MEMORIES OF KNOTTINGLEY
GARTH BLACKBURN
During
my working life I have been frequently asked where I came from. I have
been perfectly proud and happy to say that I hail from the small West
Riding town of Knottingley. Sometimes I need to explain that Knottingley
is situated ten miles east of Wakefield and just two miles from
Pontefract. Anyone with a Yorkshire background can pin point this with
ease.
There
was no hospital arrival for me. Like many of my generation I was born in
the family home, "Hillfield", Pontefract Road, Knottingley on 23
October 1947. My father was the Ferrybridge postman although based at
the Knottingley sorting office. Again, in traditional fashion, Mum was a
housewife who looked after me at home. These were the days before play
schools and child minders. Not surprising therefore, that going to full
time school at five was a shock to the system and at first I was not
keen on this new arrangement.

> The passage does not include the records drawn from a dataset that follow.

A KEGG organism pathway
Organism: Mycolicibacterium sarraceniae (Prokaryotes > Bacteria > Actinomycetota > Mycolicibacterium)

[Reactions]
* di-trans,poly-cis-Undecaprenyl diphosphate => di-trans,poly-cis-Undecaprenyl phosphate. di-trans,poly-cis-Undecaprenyl diphosphate + H2O <=> di-trans,poly-cis-Undecaprenyl phosphate + Orthophosphate (R05627, EC 3.6.1.27). Catalysed by undecaprenyl-diphosphatase: uppP (MSAR_37290).
* UDP-N-acetyl-D-glucosamine + di-trans,poly-cis-Undecaprenyl phosphate => N-Acetyl-alpha-D-glucosaminyl-diphospho-ditrans,octacis-undecaprenol. UDP-N-acetyl-D-glucosamine + di-trans,poly-cis-Undecaprenyl phosphate <=> N-Acetyl-alpha-D-glucosaminyl-diphospho-ditrans,octacis-undecaprenol + UMP (R12859, EC 2.7.8.33). Catalysed by UDP-GlcNAc:undecaprenyl-phosphate/decaprenyl-phosphate GlcNAc-1-phosphate transferase: wecA (MSAR_29870).

Name of this pathway: Teichoic acid biosynthesis - Mycolicibacterium sarraceniae
KEGG pathway msar00552
Class: Metabolism > Glycan biosynthesis and metabolism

How ironic that I would go on to spend
almost all my working life in education.
After
short spells at the Vale and then Church Primary Schools, I settled into
Weeland Road Junior School under the firm authority but total care of
Miss Cherry, Miss Dodson, Miss Davies and Mr Hargrave, teachers I look
back on with gratitude and respect. I am mildly amused by the modern
idea of literacy and numeracy hours in schools today. This we did as a
matter of course in the nineteen fifties. We still had time for sporting
activities and successful musical performances at the Pontefract Musical
Festival.
Ropewalk
Methodist Chapel was also significant in my family life and in the lives
of many people with whom I grew up. Sunday School and chapel services
were an integral part of every Sunday. Here again total care, this time
of the spiritual kind, was plentiful and significant. Ministers based at
Ropewalk in those days included Mr Steele who christened many of us born
after the war, Mr Hyde, Mr Newby, Mr Palmer, Mr Rowland and Mr Benson.
The
move to secondary school in 1959 took me in an unusual direction.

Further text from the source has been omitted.